- У меня есть еще шестнадцать минут. Твое счастье, что тебя вчера не было, а то не я, а ты был бы тогда секундантом. Я указал место, справа от дороги на Рокбрюн, прямо у железнодорожного переезда, и время - пять тридцать утра. Мы договорились, что я за ним заеду. Отвратительное время! Я не вставал так рано с того раза, когда дрался с Жаком Тирбо в тысяча восемьсот восемьдесят пятом году. В пять часов я нашел его готовым и распивающим чай с ромом. Исключительный человек! Он меня заставил отведать немного... брр! Он был выбрит, облачился в этот старый сюртук. Его большая собака прыгнула в коляску, но он приказал ей выйти, положил ее лапы себе на плечи и прошептал ей на ухо несколько слов по-итальянски. Она вернулась домой, поджав хвост. Мы ехали медленно, чтобы не растревожить его руку. Он был более весел, чем я. Всю дорогу говорил о тебе: какой ты добрый и как хорошо с ним обошелся! "Но вы не говорите ничего о себе! - сказал я. - Разве у вас нет друзей? Вам нечего передать им? Ведь бывают несчастные случаи!" "О, - отвечал он, - никакой опасности нет. Но в случае чего... что же, у меня в кармане письмо". "Ну, а если вы вдруг убьете его?" - сказал я. "Нет, я этого не сделаю, - ответил он лукаво. - Неужели вы думаете, что я буду стрелять в него? Нет, нет, он слишком молод". "Но я этого не допущу!" возразил я. "Да, - ответил он, - я ему должен выстрел, но опасность ему не грозит... ни малейшей опасности!" Мы приехали на место, они уже были там. Ты знаешь все эти предварительные процедуры, обмен любезностями... Это дуэлянтство, знаешь, в конце концов - сплошной абсурд. Мы поставили их в двадцати шагах друг от друга. Место там неплохое. Кругом сосны, валуны, а в этот час было прохладно и сумрачно, как в церкви. Я подал ему пистолет. Видел бы ты, как он стоял, поглаживая пальцами ствол пистолета! "Какая прекрасная вещь - хороший пистолет!" - сказал он, "Только дурак или сумасшедший бросает на ветер свою жизнь", - сказал я. "Конечно, - отвечал он. - Конечно, но опасности нет". - И он посмотрел на меня, топорща свои усики.

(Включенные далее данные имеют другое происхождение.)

Source: Rummagene, which extracts columns of genes from supplementary tables. Genes are given as human symbols even where the study used another organism, and not in the table's order.

Genes (85): ACTB, ACTG1, ACTN1, ACTN4, AKT1, AKT2, ALPL, ATG7, AZU1, BST1, CAT, CD93, CEACAM3, CLEC6A, CPPED1, CREB5, CRISPLD2, CSF3, CSF3R, CTSG, CXCL8, CXCR1, CXCR2, CYBB, CYP4F3, DEFA3, DNASE1, DYSF, ELANE, ENO1, ENTPD4, F3, FCAR, FCGR3B, FPR1, FPR2, G0S2, HMGB1, HPSE, IL17A, IL1B, IL6, IRAK4, ITGAM, ITGB2, KCNJ15, KCNN3, KRT10, LCP1, LILRB2, LTF, LYZ, MAPK1, MAPK3, MGAM, MME, MMP9, MNDA, MPO, MTOR, MYH9, PADI4, PDE4B, PIK3CA, PRTN3, PTAFR, RIPK1, RIPK3, S100A12, S100A8, S100A9, SELP, SELPLG, SIGLEC14, SIGLEC5, SLC22A4, SLC25A37, TECPR2, TKT, TLR2, TLR4, TLR7, TLR8, TNF, TNFRSF10C
Column: 10238_2024_1378_MOESM4_ESM.xlsx-Sheet1-HGNC_symbol

Genes (84): ACTB, ACTG1, ACTN1, ACTN4, AKT1, AKT2, ALPL, ATG7, AZU1, BST1, CAT, CD93, CEACAM3, CLEC6A, CPPED1, CREB5, CRISPLD2, CSF3, CSF3R, CTSG, CXCL8, CXCR1, CXCR2, CYBB, CYP4F3, DEFA3, DYSF, ELANE, ENO1, ENTPD4, F3, FCAR, FCGR3B, FPR1, FPR2, G0S2, H2BC4, HMGB1, HPSE, IL17A, IL1B, IL6, IRAK4, ITGAM, ITGB2, KCNJ15, KCNN3, KRT10, LCP1, LILRB2, LTF, LYZ, MAPK1, MAPK3, MGAM, MME, MMP9, MNDA, MPO, MTOR, MYH9, PADI4, PDE4B, PIK3CA, PRTN3, PTAFR, RIPK1, RIPK3, S100A12, S100A8, S100A9, SELP, SELPLG, SIGLEC14, SLC22A4, SLC25A37, TECPR2, TKT, TLR2, TLR4, TLR7, TLR8, TNF, TNFRSF10C
Column: 10238_2024_1378_MOESM4_ESM.xlsx-Sheet1-Ensembl

Paper: PMC11127854
Paper: PMC2559847
Gene lists read by software from the paper's tables and supplementary files (Rummagene). Names were converted to human gene symbols, whatever the organism studied; row order is not kept.

Column: 1471-2407-8-254.nxml--A
Caption: list of significantly differentially expressed genes, and scrutinized using Real-time RT-PCR with Taqman (table **3**)  The genes used in Real-time RT-PCRGene SymbolCCNB1IP1E2F2GGHGIT2SERPINB9TMEM63AZNF497ZNF691Genes from the 94 gene listAKR1B1EGLN1HAX1LGMNSHC1TFAP2AReference genesPPIAPTER
Genes (48): SERPINB9, FXYD3, PIR, ZNF691, GNG10, CPS1, RAB23, RORC, TAF5L, AFG2A, ADA, CCNB1IP1, ZNF497, BCAT1, CUL7, MYO1G, F2, SEMA4D, SPDL1, SALL4, GIT2, KCNAB2, PRPS1L1, ARFIP1, COMMD9, FAAH, RCN1, TM4SF5, EDEM3, TMEM63A, PLEKHA6, ZNF692, GGH, TRPV2, PHLDA3, PLEKHM2, NEIL1, CCDC24, MTERF1, MRTO4, HPS5, LTAP1, GOLT1A, ARSD, ODAPH, SLC35B4, NPM3, E2F2

Column: 1471-2407-8-254.nxml--Genes_from_the_51_gene_list
Genes (16): ZNF691, LGMN, CCNB1IP1, E2F2, TMEM63A, TFAP2A, PTER, GIT2, GGH, PPIA, SERPINB9, EGLN1, AKR1B1, SHC1, ZNF497, HAX1

Column: 1471-2407-8-254-S4.xls-Primära_nodnegativa_brösttumöre-geneSymbol
Caption: Among the 70 significant genes identified in the study by van't Veer, **4**  Additional file 4Wang's genes in our material. Gene symbol and accession number for the genes in Wang's gene list found in our data  Click here for file
Genes (48): EEF1A2, ATAD2, ANAPC15, YIF1A, GFOD2, CLN8, SUPT16H, DUSP4, TNFSF13, BICD1, ACOT11, TACC2, ARHGDIB, IL18, SAT1, H4C8, ZFP36L2, SLC35A1, PARP4, GTSE1, PSMC2, MAG, CNKSR1, CAPN2, OR12D2, CEP57, RPS4X, SMC4, FEN1, RFX7, CD44, COL2A1, METTL25B, C3, CENPU, ORC3, CCNE2, GOLM1, PPP1CC, FKBP2, ABLIM1, GABRQ, NCAPG2, UCKL1, ZCCHC8, BCL2L14, PLK1, MYRF

Column: 1471-2407-8-254-S3.xls-Primära_nodnegativa_brösttumöre-geneSymbol
Caption: study by van't Veer, 46 genes were identified in our data (additional data file **3**)  Additional file 3Van't Veer's genes in our material. Gene symbol and accession number for the genes in van't Veer's gene list found in our data  Click here for file
Genes (45): BBC3, AP2B1, PLAAT1, EGLN1, COL4A2, EXOC1, SERF1A, NDC80, CDC42BPA, FGF18, GMPS, ALDH4A1, ESM1, PITRM1, PALM2AKAP2, CMC2, SNX9, GSTM3, TSPYL5, MMP9, CENPA, DIAPH3, UCHL5, TMEM74B, MS4A7, MELK, RFC4, DTL, ECI2, ADGRG6, CCNE2, SLC2A3, DCK, ECT2, STK32B, ORC6, IGFBP5, NUSAP1, OXCT1, LPCAT1, TGFB3, MCM6, GNAZ, SCUBE2, NMU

Так они стояли, спина к спине, дула пистолетов направив в небо. "Раз, закричал я, - два, три!" Они повернулись, я увидел, как дымок его выстрела вознесся прямо вверх, как молитва. Его пистолет упал. Я подбежал к нему. Он выглядел удивленным, упал мне на руки. Он был мертв. Подбежали эти дураки, "Что это?" - вскрикнул один. Я отвесил ему поклон. "Как видите, вы сделали недурной выстрел. Мой друг стрелял в воздух. Господа, вам лучше завтракать сегодня в Италии".
Мы отнесли его в коляску и покрыли ковром. Те поехали к границе. Я привез его к нему домой. Вот его письмо.

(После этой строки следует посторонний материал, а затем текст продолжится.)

Genes (374): OPN1MW, S1PR4, GRM4, GPR87, GPR82, CALCRL, P2RY14, CRHR1, GPR65, BDKRB2, SCTR, OXGR1, CELSR2, C3AR1, FFAR2, PTGER2, OPN5, MRGPRE, CCKBR, GABBR1, ADGRL2, P2RY4, FZD8, GPR3, GPR4, GPR156, ADGRA2, PTH1R, S1PR3, P2RY10, CXCR6, XCR1, ADRA1A, CALCR, GPR183, FZD7, SUCNR1, NMUR1, MAS1L, GHRHR, HTR2B, GNRHR, GPR119, TAAR9, HTR6, GPR143, PTGER4, GPRC5A, ADGRG3, EDNRA, GRM7, ADORA1, ADRA2B, PTAFR, QRFPR, MRGPRX2, ADGRF4, GPBAR1, TRHR, HTR1D, CYSLTR2, GPR12, MAS1, MC4R, P2RY6, TAS1R3, GPR25, CCR9, VIPR2, GPR153, HCRTR2, GPR33, AGTR1, CCR4, GPR171, GRM8, P2RY8, RXFP3, ADGRF5, CELSR3, ACKR5, GPR158, GPR37, GPR162, ADGRB2, GPR15, ACKR1, ADGRD2, CCR3, ADRA2A, CX3CR1, ADGRG6, OPRK1, F2RL2, OPRD1, ADGRG5, HRH4, P2RY1, GRM6, CXCR1, CCKAR, MC2R, PRLHR, GPR148, FPR2, FZD4, GPR75, CCR2, ADGRG1, TACR2, GPR21, CCR5, NPFFR1, NPY1R, GPR101, GPR155, ADRA1D, GPR161, OPRL1, MC1R, OXTR, LGR5, GPR35, ADGRF3, ADRB1, MRGPRF, FZD9, NPY5R, GPR173, FZD6, GPR176, GPRC5B, ADGRG2, NPBWR2, ADGRE2, CYSLTR1, BDKRB1, GRM2, GPR55, SSTR4, GPR142, TBXA2R, LPAR3, TACR1, FPR3, FPR1, TAS1R1, RHO, ADORA2B, RRH, CXCR2, OPN1MW2, GPR50, GPR78, GPR61, GRM1, GPR62, MC3R, FFAR3, CHRM1, NPSR1, GPR6, GPR83, ADGRE1, F2RL3, NPBWR1, ADORA3, LPAR4, ADGRD1, AVPR1B, CASR, PROKR1, GIPR, MRGPRD, HCAR3, GPR20, NMBR, BRS3, HRH2, RGR, GPR22, SLC52A2, RXFP4, GPR26, ADGRF1, GPR146, TACR3, FSHR, DRD2, CHRM3, PTGER3, LGR6, ADCYAP1R1, GRM3, AVPR2, CRHR2, GPR84, GPR139, GPHRB, PTGDR, PTGFR, GPR174, MRGPRX3, MRGPRX1, ADGRA1, GPR137, EDNRB, APLNR, MRGPRX4, DRD5, DRD3, CMKLR2, LPAR1, TAAR1, GPRC6A, HCAR1, FZD3, ADGRV1, MTNR1A, CELSR1, ADORA2A, CCR1, AVPR1A, NPFFR2, OPN1LW, HRH3, HTR2A, CHRM4, TAAR2, GALR2, CNR2, GPR31, CNR1, GPRC5D, S1PR5, GPR149, HTR5A, VIPR1, C5AR1, P2RY13, TAAR8, OPN4, GPR151, ADGRL4, GRM5, DRD1, MCHR1, SSTR2, ADRA1B, GPR45, C5AR2, FZD1, GPR179, GALR3, HTR2C, CCR7, MTNR1B, S1PR2, P2RY12, ADGRG4, GPR150, TAAR6, LPAR5, SSTR1, CXCR4, GHSR, GLP2R, LGR4, FZD2, SMO, GPR68, HTR1A, NMUR2, ADGRG7, CXCR3, P2RY2, CHRM5, GPR107, CMKLR1, GPR39, GPR180, GPR27, GPR152, SLC52A1, CCR8, UTS2R, GPR34, OPN1SW, GPRC5C, GPR63, GPR18, P2RY11, MC5R, HTR1E, TPRA1, OXER1, GPR135, CCRL2, PITPNM3, KISS1R, PTH2R, NPY2R, HTR4, RXFP2, RXFP1, PTGDR2, HTR1B, CXCR5, ADGRL1, GPR141, CCR6, GCGR, GPR137B, ADRB3, OR51E1, HRH1, FZD5, FZD10, GPR132, GPR37L1, SSTR5, GPHRA, LTB4R2, TAAR5, OPN3, GPR88, LTB4R, LHCGR, S1PR1, AGTR2, GPR137C, PTGIR, DRD4, CHRM2, F2RL1, ADGRB1, FFAR1, F2R, MLNR, GPR108, HCAR2, GPR157, ADRB2, GPR19, GPR32, GRPR, HTR7, TAS1R2, GPR17, ADGRE3, NTSR2, MRGPRG, ADGRA3, GPR52, ADRA2C, GLP1R, PTGER1, LPAR2, HTR1F, GALR1, ADGRB3, GPR85, GPR160, HCRTR1, PROKR2, ADGRL3, SSTR3, LPAR6, NTSR1, CCR10, MCHR2, GABBR2, TSHR, OPRM1
Column: mmc2.xlsx-Sheet_1_-_GPCRs-GPCR_Receptor_Kinase_Ion_Channel_Gene_Expression_Levels_in_Human_Epidermal_Melanocytes
Caption: Supplementary data

Genes (69): AMHR2, INSR, BMPR1B, INSRR, TGFBR3, NTRK1, ROR1, ACVR1B, NTRK3, LMTK1, AXL, ERBB3, FGFR1, ERBB4, EPHA3, PDGFRA, ACVR1, KDR, LTK, ACVR2A, FLT1, ACVRL1, EPHB3, TEK, MST1R, EPHA5, EPHA4, NTRK2, BMPR2, ERBB2, FGFR3, EGFR, EPHA2, GUCY2C, ROR2, EPHA8, EPHB2, EPHA1, IGF1R, MUSK, TGFBR2, RYK, PDGFRB, FGFR2, ACVR1C, EPHA6, TGFBR1, KIT, FLT3, ALK, EPHB6, ROS1, DDR1, BMPR1A, TIE1, MET, DDR2, MERTK, FLT4, EPHB1, TYRO3, ACVR2B, EPHA7, FGFR4, EPHB4, PTK7, CSF1R, GUCY2D, RET
Column: mmc2.xlsx-Sheet_2_-_Receptor_Kinases-GPCR_Receptor_Kinase_Ion_Channel_Gene_Expression_Levels_in_Human_Epidermal_Melanocytes
Caption: Supplementary data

Жюль остановился; по лицу его бежали слезы.
- Он мертв. Я закрыл ему глаза. Послушай, знаешь - как правило, все мы хамы. Но он... он, возможно, был исключением. - И, не говоря больше ни слова, Жюль ушел.
Перед квартирой старика на солнце стоял у пустого экипажа кучер. "Как я мог знать, что он будет драться на дуэли? - взорвался он, увидев меня. Ведь у него были седые волосы. Я вас призываю в свидетели, что у него были седые волосы. Это очень плохо для меня... Они отберут у меня лицензию! Да! Вот увидите, это плохо кончится для меня!"

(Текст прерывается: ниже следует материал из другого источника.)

Paper: PMC11414577
Gene lists read by software from the paper's tables and supplementary files (Rummagene). Names were converted to human gene symbols, whatever the organism studied; row order is not kept.

Column: main.nxml-Table_3-Symbol
Genes (26): AFP, BIRC5, CD38, CDKN3, CHMP4C, DDIT4, E2F2, EZH2, GGCT, KIF2C, LGALS3, LPAR1, MAPK8IP2, MAZ, MMP11, NOX4, NUPR1, PBK, PDCD6, PLK1, PTGS2, SRPX, TNK2, TP63, TRIB3, UBE2C

Column: mmc1.xlsx-Table_S1-Unnamed_1
Genes (568): AATF, ABL1, ACAA2, ACKR3, ACVR1, ACVR1B, ADORA1, AEN, AGT, AGTR2, AIFM1, AKT1, ANXA6, APAF1, APPL1, AR, ARHGEF2, ARL6IP5, ARMC10, ARRB2, ASAH2, ATF3, ATF4, ATM, ATP2A1, ATP2A3, ATP5IF1, AVP, BAD, BAG3, BAG5, BAG6, BAK1, BAX, BBC3, BCAP31, BCL10, BCL2, BCL2A1, BCL2L1, BCL2L10, BCL2L11, BCL2L12, BCL2L14, BCL2L2, BCL3, BCLAF1, BDKRB2, BDNF, BECN1, BID, BIK, BIRC6, BLOC1S2, BMF, BMP4, BMP5, BMPR1B, BNIP3, BNIP3L, BOK, BRCA1, BRCA2, BRSK2, BTK, CAAP1, CASP1, CASP10, CASP12, CASP2, CASP3, CASP4, CASP5, CASP8, CASP8AP2, CASP9, CAV1, CCAR2, CCK, CD14, CD24, CD27, CD28, CD38, CD3E, CD44, CD5, CD70, CD74, CDIP1, CDKN1A, CDKN2D, CEBPB, CFLAR, CHAC1, CHCHD10, CHEK2, CIB1, CIDEB, CLU, COA8, COL2A1, CRADD, CREB3, CREB3L1, CRH, CRIP1, CSF2, CSNK2A1, CSNK2A2, CTH, CTNNA1, CTSC, CTTN, CUL1, CUL2, CUL3, CUL4A, CUL5, CX3CL1, CX3CR1, CXCL12, CYLD, CYP1B1, DAB2IP, DAP, DAP3, DAPK1, DAPK2, DAPK3, DAPL1, DAXX, DBH, DCC, DDIAS, DDIT3, DDIT4, DDX3X, DDX47, DDX5, DEDD, DEDD2, DELE1, DEPTOR, DIABLO, DIDO1, DNAJA1, DNAJC10, DNM1L, DPF2, DYRK2, E2F1, E2F2, EDA2R, EIF2AK3, ELL3, ENO1, EP300, EPHA2, EPO, ERBB3, ERCC6, ERN1, ERN2, ERO1A, ERP29, EYA1, EYA2, EYA3, EYA4, FADD, FAF1, FAIM, FAIM2, FAM162A, FAS, FASLG, FASTK, FBH1, FBXW7, FEM1B, FGA, FGB, FGF10, FGFR1, FGFR3, FGG, FHIT, FIGNL1, FIS1, FNIP2, FSTL1, FXN, FYN, FZD9, G0S2, GABARAP, GATA1, GATA4, GCLM, GDNF, GFRAL, GGCT, GHITM, GNAI2, GNAI3, GPER1, GPX1, GRINA, GSDME, GSK3A, GSK3B, GSKIP, GSTP1, GZMB, HDAC1, HERPUD1, HGF, HIC1, HIF1A, HINT1, HIP1, HIP1R, HIPK1, HIPK2, HMGB2, HMOX1, HNRNPK, HRAS, HRK, HSPA1A, HSPA1B, HSPB1, HTRA2, HTT, HYAL2, HYOU1, ICAM1, IFI16, IFI27, IFI27L1, IFI27L2, IFI6, IFNB1, IFNG, IGF1, IKBKE, IL12A, IL19, IL1A, IL1B, IL2, IL20RA, IL33, IL4, IL6R, IL7, INCA1, ING2, ING5, INHBA, INHBB, INS, ITGA6, ITGAM, ITGAV, ITM2C, ITPR1, ITPRIP, IVNS1ABP, JAK2, JMY, JUN, KDM1A, KITLG, KRT18, KRT8, LCK, LGALS12, LGALS3, LRRK2, LTBR, LY96, MADD, MAEL, MAGEA3, MAP2K5, MAP3K5, MAPK7, MAPK8, MAPK8IP1, MAPK8IP2, MAPK9, MARCHF7, MAZ, MCL1, MDM2, MELK, MFF, MIF, MKNK2, MLH1, MLLT11, MMP9, MNT, MOAP1, MPV17L, MSH2, MSH6, MSX1, MUC1, MUL1, MYBBP1A, NACC2, NANOS3, NBN, NCK1, NCK2, NDUFA13, NDUFS3, NFATC4, NFE2L2, NGF, NGFR, NHERF1, NKX3-1, NLE1, NME5, NMT1, NOC2L, NOG, NOL3, NONO, NOS3, NOX1, NR4A2, NUPR1, OPA1, P2RX4, P2RX7, P4HB, PAK2, PAK5, PARK7, PARP1, PARP2, PAWR, PCGF2, PDCD10, PDCD5, PDCD6, PDIA3, PDK1, PDK2, PDPK1, PDX1, PEA15, PELI3, PERP, PF4, PHIP, PHLDA3, PIAS4, PIDD1, PIH1D1, PIK3R1, PINK1, PLAGL2, PLAUR, PLEKHF1, PLSCR3, PMAIP1, PML, POLB, POU4F1, POU4F2, PPARD, PPIA, PPIF, PPM1F, PPP1CA, PPP1R13B, PPP1R15A, PPP2R1B, PPP3CC, PPP3R1, PRDX2, PRELID1, PRKCA, PRKCD, PRKDC, PRKN, PRKRA, PRODH, PSEN1, PSMD10, PSME3, PTEN, PTGIS, PTH, PTPMT1, PTPN1, PTPN2, PTPRC, PTTG1IP, PYCARD, QARS1, RACK1, RAF1, RB1, RB1CC1, RBCK1, RELA, RET, RFFL, RHOT1, RHOT2, RIPK1, RIPK3, RNF183, RNF186, RNF34, RNF41, RPL11, RPL26, RPS27L, RPS3, RPS6KB1, RPS7, RRP8, RTKN2, RTL10, S100A8, S100A9, SCG2, SCN2A, SCRT2, SELENOK, SELENOS, SENP1, SEPTIN4, SERINC3, SERPINE1, SFN, SFPQ, SFRP1, SFRP2, SGMS1, SGPL1, SGPP1, SH3RF1, SHH, SHISA5, SIAH1, SIAH2, SIRT1, SIVA1, SKIL, SLC25A5, SLC35F6, SMAD3, SNAI1, SNAI2, SNW1, SOD1, SOD2, SORT1, SP100, SRC, SRPX, SST, SSTR3, STK11, STK24, STK25, STK3, STK4, STRADB, STX4, STYXL1, SYVN1, TAF9, TAF9B, TCF7L2, TERT, TFDP1, TFDP2, TFPT, TGFB1, TGFB2, TGFBR1, THBS1, TICAM1, TICAM2, TIMM50, TIMP3, TLR3, TLR4, TM2D1, TMBIM1, TMBIM6, TMC8, TMEM102, TMEM109, TMEM117, TMEM14A, TMEM161A, TNF, TNFAIP3, TNFRSF10A, TNFRSF10B, TNFRSF10C, TNFRSF12A, TNFRSF1A, TNFRSF1B, TNFRSF25, TNFSF10, TNFSF12, TOPORS, TP53, TP53BP2, TP63, TP73, TPD52L1, TPT1, TRADD, TRAF1, TRAF2, TRAF7, TRAP1, TRIAP1, TRIB3, TRIM32, TRIM39, TXNDC12, TYROBP, UACA, UBB, UBE2K, UBE4B, UBQLN1, UMOD, UNC5B, URI1, USP28, USP47, VDAC2, VNN1, WDR35, WNT4, WWOX, XBP1, YAP1, YBX3, YWHAB, YWHAE, YWHAG, YWHAH, YWHAQ, YWHAZ, ZC3HC1, ZDHHC3, ZMYND11, ZNF205, ZNF385A, ZNF385B, ZNF622, ZSWIM2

Я улизнул от него и пошел наверх. Старик был один в комнате. Он лежал на кровати, ноги его были прикрыты ковром, как будто он мог почувствовать холод. Глаза были закрыты, но даже в смертном сне лицо сохранило следы слабого удивления. Вытянувшись во весь рост, лежала Фреда и напряженно смотрела на кровать, как всегда, когда он действительно спал. Ставни были полуоткрыты; в комнате еще немного пахло ромом. Долго я стоял, смотря на это лицо: седые усики топорщились даже после смерти... впалые щеки... полное спокойствие во всей фигуре... Он был подобен древнему рыцарю...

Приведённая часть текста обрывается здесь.